Return, exactly and in full, the lines of the records below starting at the one with "- NINJ1 (ninjurin 1)" and ending at the one with "U2AF1L4, UBE2D2, ZNF521", and no other lines.

[DATA EXTRACT Boundary: Start]

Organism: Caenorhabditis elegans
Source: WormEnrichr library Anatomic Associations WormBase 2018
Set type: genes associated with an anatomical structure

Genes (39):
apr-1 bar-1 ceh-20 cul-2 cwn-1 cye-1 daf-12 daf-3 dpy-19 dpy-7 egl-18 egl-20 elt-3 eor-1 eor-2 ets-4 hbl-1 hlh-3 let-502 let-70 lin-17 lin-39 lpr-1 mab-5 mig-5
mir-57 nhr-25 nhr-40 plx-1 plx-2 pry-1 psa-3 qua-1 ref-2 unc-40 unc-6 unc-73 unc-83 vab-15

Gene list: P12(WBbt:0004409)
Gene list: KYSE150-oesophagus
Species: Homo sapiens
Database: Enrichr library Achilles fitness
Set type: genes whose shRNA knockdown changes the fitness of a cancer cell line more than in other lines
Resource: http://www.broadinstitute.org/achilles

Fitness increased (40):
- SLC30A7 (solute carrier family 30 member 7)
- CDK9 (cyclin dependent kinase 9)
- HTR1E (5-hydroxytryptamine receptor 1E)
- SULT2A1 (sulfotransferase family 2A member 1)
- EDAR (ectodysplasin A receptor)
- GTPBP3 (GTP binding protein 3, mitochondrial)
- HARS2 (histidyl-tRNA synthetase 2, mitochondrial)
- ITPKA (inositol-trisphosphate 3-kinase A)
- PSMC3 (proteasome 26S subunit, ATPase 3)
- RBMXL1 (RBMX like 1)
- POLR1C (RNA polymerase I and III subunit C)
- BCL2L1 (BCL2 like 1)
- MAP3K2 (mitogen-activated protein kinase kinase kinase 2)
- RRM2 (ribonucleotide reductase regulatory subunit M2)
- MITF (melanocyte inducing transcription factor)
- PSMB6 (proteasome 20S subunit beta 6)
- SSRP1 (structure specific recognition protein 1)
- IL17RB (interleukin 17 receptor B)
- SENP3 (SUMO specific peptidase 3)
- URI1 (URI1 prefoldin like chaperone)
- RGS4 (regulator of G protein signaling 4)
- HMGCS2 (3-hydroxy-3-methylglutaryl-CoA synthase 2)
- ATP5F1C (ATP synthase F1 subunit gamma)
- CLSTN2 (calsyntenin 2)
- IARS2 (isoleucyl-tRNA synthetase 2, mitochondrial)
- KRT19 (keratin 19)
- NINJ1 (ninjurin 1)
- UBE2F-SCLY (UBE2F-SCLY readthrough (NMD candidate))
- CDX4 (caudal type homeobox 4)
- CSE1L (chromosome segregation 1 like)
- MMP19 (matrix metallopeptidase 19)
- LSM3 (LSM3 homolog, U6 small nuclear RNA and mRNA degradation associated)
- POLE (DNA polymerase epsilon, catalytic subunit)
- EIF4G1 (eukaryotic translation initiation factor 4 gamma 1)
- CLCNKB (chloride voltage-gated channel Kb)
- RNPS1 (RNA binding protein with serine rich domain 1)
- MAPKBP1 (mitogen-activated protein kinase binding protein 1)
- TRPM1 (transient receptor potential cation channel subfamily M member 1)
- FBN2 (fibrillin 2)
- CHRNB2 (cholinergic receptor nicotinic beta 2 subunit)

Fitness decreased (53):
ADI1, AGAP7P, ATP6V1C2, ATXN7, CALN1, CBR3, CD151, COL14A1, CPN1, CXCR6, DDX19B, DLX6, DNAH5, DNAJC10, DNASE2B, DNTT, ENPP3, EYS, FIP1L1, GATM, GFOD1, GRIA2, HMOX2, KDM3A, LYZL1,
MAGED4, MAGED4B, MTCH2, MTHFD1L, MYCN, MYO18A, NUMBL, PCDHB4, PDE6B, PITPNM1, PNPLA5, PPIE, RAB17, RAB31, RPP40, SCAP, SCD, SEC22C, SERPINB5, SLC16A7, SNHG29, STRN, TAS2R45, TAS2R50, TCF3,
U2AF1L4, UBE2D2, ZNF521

[DATA EXTRACT Boundary: End]
[DATA EXTRACT Boundary: Start]

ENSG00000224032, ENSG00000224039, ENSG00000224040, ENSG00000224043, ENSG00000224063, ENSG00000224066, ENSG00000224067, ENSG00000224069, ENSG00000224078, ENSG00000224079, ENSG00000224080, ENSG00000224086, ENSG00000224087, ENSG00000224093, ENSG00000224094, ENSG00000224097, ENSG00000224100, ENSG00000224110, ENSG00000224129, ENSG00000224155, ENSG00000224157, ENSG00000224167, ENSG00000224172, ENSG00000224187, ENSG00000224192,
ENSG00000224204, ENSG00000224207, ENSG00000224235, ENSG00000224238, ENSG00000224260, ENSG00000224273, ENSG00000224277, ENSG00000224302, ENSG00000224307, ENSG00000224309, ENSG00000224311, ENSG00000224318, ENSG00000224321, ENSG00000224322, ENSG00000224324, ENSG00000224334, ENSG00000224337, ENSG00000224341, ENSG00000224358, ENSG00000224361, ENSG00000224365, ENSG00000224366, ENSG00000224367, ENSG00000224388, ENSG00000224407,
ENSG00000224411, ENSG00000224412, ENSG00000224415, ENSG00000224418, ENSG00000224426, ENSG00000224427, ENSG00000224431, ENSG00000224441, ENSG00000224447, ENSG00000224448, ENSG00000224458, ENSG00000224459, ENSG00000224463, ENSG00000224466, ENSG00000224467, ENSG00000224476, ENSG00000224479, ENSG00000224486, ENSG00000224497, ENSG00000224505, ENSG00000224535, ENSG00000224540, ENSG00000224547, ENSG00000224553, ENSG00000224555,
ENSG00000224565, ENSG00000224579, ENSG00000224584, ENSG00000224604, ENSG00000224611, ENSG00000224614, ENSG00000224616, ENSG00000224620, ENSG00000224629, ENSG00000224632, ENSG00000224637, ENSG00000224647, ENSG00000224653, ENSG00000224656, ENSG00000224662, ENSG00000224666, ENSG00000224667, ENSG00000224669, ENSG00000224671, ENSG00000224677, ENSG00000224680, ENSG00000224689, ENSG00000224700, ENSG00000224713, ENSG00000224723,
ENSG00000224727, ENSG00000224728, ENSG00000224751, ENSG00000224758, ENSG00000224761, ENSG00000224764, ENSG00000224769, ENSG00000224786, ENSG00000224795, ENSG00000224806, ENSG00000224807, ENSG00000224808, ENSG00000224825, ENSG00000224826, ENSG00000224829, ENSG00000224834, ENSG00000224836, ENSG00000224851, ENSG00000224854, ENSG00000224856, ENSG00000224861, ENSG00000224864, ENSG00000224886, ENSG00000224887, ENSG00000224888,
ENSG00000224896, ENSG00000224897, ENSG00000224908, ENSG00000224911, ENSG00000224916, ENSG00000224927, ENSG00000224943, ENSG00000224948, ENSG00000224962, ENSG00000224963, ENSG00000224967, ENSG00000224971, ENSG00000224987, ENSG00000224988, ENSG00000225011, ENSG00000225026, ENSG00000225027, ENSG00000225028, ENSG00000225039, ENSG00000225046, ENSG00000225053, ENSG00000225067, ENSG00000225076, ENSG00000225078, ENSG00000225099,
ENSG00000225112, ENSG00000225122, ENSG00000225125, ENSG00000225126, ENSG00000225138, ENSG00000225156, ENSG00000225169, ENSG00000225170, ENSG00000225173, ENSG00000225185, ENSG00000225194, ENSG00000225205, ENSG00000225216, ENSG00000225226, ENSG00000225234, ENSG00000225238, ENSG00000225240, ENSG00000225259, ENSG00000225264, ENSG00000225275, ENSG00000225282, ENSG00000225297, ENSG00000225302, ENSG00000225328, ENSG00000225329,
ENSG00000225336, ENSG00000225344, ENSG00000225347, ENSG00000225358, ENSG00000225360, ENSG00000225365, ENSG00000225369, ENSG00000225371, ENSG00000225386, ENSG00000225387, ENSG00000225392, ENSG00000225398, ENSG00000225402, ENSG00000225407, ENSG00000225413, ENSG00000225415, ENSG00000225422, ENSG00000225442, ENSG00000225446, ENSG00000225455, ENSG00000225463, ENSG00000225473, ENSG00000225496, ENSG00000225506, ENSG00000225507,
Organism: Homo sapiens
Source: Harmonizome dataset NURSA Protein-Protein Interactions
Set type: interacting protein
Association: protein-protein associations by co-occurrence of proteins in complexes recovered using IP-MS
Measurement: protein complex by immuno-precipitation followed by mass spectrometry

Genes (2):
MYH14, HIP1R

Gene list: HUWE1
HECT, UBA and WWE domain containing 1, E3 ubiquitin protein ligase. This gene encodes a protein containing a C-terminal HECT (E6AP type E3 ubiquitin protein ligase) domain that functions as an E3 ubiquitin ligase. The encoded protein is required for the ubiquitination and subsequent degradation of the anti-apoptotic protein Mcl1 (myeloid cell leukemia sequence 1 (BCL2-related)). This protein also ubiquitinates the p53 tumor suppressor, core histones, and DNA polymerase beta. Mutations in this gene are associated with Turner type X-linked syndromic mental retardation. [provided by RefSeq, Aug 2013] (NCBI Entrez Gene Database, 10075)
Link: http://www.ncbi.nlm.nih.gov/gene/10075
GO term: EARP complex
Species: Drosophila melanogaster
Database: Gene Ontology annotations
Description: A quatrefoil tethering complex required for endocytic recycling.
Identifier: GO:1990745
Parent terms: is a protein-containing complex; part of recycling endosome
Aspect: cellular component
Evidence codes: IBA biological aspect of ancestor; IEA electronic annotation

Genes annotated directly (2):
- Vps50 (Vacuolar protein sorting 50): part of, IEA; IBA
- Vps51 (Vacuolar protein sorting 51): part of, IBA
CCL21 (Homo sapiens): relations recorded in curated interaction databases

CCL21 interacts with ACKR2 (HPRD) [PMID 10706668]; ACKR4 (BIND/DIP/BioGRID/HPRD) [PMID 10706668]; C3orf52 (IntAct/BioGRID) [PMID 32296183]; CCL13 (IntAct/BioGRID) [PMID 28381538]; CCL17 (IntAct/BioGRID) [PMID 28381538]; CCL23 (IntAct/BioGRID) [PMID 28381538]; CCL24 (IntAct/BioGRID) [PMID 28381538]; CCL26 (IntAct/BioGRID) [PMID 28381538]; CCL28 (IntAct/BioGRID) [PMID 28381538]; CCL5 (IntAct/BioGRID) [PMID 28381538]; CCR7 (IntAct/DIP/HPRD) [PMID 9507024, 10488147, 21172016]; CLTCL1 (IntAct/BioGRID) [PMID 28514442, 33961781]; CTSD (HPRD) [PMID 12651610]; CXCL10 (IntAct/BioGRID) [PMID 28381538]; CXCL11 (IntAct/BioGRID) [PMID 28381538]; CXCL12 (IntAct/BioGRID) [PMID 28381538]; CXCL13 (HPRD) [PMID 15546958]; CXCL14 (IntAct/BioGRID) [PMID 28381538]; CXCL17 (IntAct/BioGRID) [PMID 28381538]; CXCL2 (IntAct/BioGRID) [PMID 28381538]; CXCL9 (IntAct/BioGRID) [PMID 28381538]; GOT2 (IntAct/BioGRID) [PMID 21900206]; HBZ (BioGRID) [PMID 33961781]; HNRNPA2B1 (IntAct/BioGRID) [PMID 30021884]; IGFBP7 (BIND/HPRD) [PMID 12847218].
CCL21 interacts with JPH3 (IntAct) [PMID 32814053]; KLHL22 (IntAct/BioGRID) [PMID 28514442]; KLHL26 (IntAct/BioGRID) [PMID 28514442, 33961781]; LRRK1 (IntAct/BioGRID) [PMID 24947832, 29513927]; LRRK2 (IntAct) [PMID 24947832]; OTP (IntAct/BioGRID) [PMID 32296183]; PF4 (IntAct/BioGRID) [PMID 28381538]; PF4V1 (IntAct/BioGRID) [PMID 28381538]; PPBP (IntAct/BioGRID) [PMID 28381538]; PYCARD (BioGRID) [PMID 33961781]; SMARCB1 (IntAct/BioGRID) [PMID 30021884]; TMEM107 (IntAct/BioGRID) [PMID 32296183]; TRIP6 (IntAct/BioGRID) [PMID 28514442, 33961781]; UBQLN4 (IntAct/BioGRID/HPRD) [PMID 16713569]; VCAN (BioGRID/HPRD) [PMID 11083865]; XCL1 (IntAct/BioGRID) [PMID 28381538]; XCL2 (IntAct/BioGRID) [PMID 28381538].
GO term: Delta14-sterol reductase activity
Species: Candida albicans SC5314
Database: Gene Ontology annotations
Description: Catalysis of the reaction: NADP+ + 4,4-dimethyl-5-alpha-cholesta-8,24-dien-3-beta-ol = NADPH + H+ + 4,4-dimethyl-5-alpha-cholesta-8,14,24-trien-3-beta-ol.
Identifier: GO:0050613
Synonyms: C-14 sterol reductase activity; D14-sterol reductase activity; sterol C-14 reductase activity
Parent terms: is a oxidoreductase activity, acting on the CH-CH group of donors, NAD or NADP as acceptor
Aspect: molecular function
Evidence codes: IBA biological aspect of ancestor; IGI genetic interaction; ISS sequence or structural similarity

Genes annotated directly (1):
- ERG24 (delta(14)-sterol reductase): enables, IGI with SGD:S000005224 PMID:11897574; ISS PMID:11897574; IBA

[DATA EXTRACT Boundary: End]

*OUTPUT:*
- NINJ1 (ninjurin 1)
- UBE2F-SCLY (UBE2F-SCLY readthrough (NMD candidate))
- CDX4 (caudal type homeobox 4)
- CSE1L (chromosome segregation 1 like)
- MMP19 (matrix metallopeptidase 19)
- LSM3 (LSM3 homolog, U6 small nuclear RNA and mRNA degradation associated)
- POLE (DNA polymerase epsilon, catalytic subunit)
- EIF4G1 (eukaryotic translation initiation factor 4 gamma 1)
- CLCNKB (chloride voltage-gated channel Kb)
- RNPS1 (RNA binding protein with serine rich domain 1)
- MAPKBP1 (mitogen-activated protein kinase binding protein 1)
- TRPM1 (transient receptor potential cation channel subfamily M member 1)
- FBN2 (fibrillin 2)
- CHRNB2 (cholinergic receptor nicotinic beta 2 subunit)

Fitness decreased (53):
ADI1, AGAP7P, ATP6V1C2, ATXN7, CALN1, CBR3, CD151, COL14A1, CPN1, CXCR6, DDX19B, DLX6, DNAH5, DNAJC10, DNASE2B, DNTT, ENPP3, EYS, FIP1L1, GATM, GFOD1, GRIA2, HMOX2, KDM3A, LYZL1,
MAGED4, MAGED4B, MTCH2, MTHFD1L, MYCN, MYO18A, NUMBL, PCDHB4, PDE6B, PITPNM1, PNPLA5, PPIE, RAB17, RAB31, RPP40, SCAP, SCD, SEC22C, SERPINB5, SLC16A7, SNHG29, STRN, TAS2R45, TAS2R50, TCF3,
U2AF1L4, UBE2D2, ZNF521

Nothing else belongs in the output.